> **Entries shown**:
....

# histone H4K20me methyltransferase activity

Organism: Mus musculus
Source: Gene Ontology annotations
Aspect: molecular function
Evidence codes: EXP inferred from experiment; IDA direct assay; IEA electronic annotation; ISO sequence orthology; ISS sequence or structural similarity

Catalysis of the reaction: N(6)-methyl-L-lysyl(20)-[histone H4] + S-adenosyl-L-methionine = H+ + N(6),N(6)-dimethyl-L-lysyl(20)-[histone H4] + S-adenosyl-L-homocysteine. This reaction is the addition of a methyl group to the monomethylated lysine residue at position 20 of histone H4, producing H4K20me2.

Genes annotated directly (5):
- Kmt5b (lysine methyltransferase 5B): enables, EXP PMID:15145825; EXP PMID:24049080; EXP PMID:28114273; IEA; 1 more
- Kmt5c (lysine methyltransferase 5C): enables, EXP PMID:15145825; EXP PMID:24049080; EXP PMID:28114273; IEA; 1 more
- Prdm9 (PR domain containing 9): enables, EXP PMID:24785241; IEA
- Setd4 (SET domain containing 4): enables, ISS; IEA; ISO
- Trp53bp1 (transformation related protein 53 binding protein 1): enables, IDA PMID:23209566

Identifier: GO:0140941
Synonyms: histone H4 methyl lysine(20) N-methyltransferase activity (H4-K20 specific); histone H4K20me methylase activity
Parent terms: is a histone H4K20 methyltransferase activity
# Smooth Muscle Cell Brain Mouse

Organism: Mus musculus
Source: Enrichr library CellMarker 2024
Set type: marker genes of a cell type
Resource: http://bio-bigdata.hrbmu.edu.cn/CellMarker/

Genes (49):
Acta2, Adap2, Ano1, Arhgap42, Atp13a5, Atp1a2, Cald1, Cobll1, Col4a1, Col4a2, Dock6, Dynll1, Ednra, Egflam, Epas1, Ets1, Gjc1, Gucy1a1, Igfbp7, Irag1, Itga1, Itih5, Lama2, Lama4, Lamb1,
Myh11, Myh9, Myo1b, Nid1, Notch3, Pald1, Pde5a, Pde8b, Pdgfrb, Phldb2, Plce1, Prom1, Tns1, Rapgef5, Rbpms, Rgs5, Slc16a12, Slc38a11, Sntb1, Stard8, Tagln, Trpc3, Uaca, Vstm4
cleavage furrow ingression
Mus musculus, Gene Ontology annotations

Advancement of the cleavage furrow from the outside of the cell inward towards the center of the cell. The cleavage furrow acts as a 'purse string' which draws tight to separate daughter cells during cytokinesis and partition the cytoplasm between the two daughter cells. The furrow ingresses until a cytoplasmic bridge is formed.

Identifier: GO:0036090
Synonyms: cleavage furrow contraction
Parent terms: is a cytokinetic process; is a plasma membrane invagination; part of cytoskeleton-dependent cytokinesis
Child terms with annotated genes: mitotic cleavage furrow ingression (1)
Aspect: biological process
Evidence codes: IEA electronic annotation; ISO sequence orthology; ISS sequence or structural similarity

Genes annotated directly (1):
- Alkbh4 (alkB homolog 4, lysine demethylase): involved in, ISS; IEA; ISO

Further genes annotated to more specific terms (1):
- Arf1 (ARF GTPase 1)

....

> **What the task asks**: From the records above, transcribe exactly the run of lines that opens with the line holding "Identifier: GO:0140941" and closes with the line holding "Parent terms: is a cytokinetic", both included.

> **Output for this task**:
Identifier: GO:0140941
Synonyms: histone H4 methyl lysine(20) N-methyltransferase activity (H4-K20 specific); histone H4K20me methylase activity
Parent terms: is a histone H4K20 methyltransferase activity
# Smooth Muscle Cell Brain Mouse

Organism: Mus musculus
Source: Enrichr library CellMarker 2024
Set type: marker genes of a cell type
Resource: http://bio-bigdata.hrbmu.edu.cn/CellMarker/

Genes (49):
Acta2, Adap2, Ano1, Arhgap42, Atp13a5, Atp1a2, Cald1, Cobll1, Col4a1, Col4a2, Dock6, Dynll1, Ednra, Egflam, Epas1, Ets1, Gjc1, Gucy1a1, Igfbp7, Irag1, Itga1, Itih5, Lama2, Lama4, Lamb1,
Myh11, Myh9, Myo1b, Nid1, Notch3, Pald1, Pde5a, Pde8b, Pdgfrb, Phldb2, Plce1, Prom1, Tns1, Rapgef5, Rbpms, Rgs5, Slc16a12, Slc38a11, Sntb1, Stard8, Tagln, Trpc3, Uaca, Vstm4
cleavage furrow ingression
Mus musculus, Gene Ontology annotations

Advancement of the cleavage furrow from the outside of the cell inward towards the center of the cell. The cleavage furrow acts as a 'purse string' which draws tight to separate daughter cells during cytokinesis and partition the cytoplasm between the two daughter cells. The furrow ingresses until a cytoplasmic bridge is formed.

Identifier: GO:0036090
Synonyms: cleavage furrow contraction
Parent terms: is a cytokinetic process; is a plasma membrane invagination; part of cytoskeleton-dependent cytokinesis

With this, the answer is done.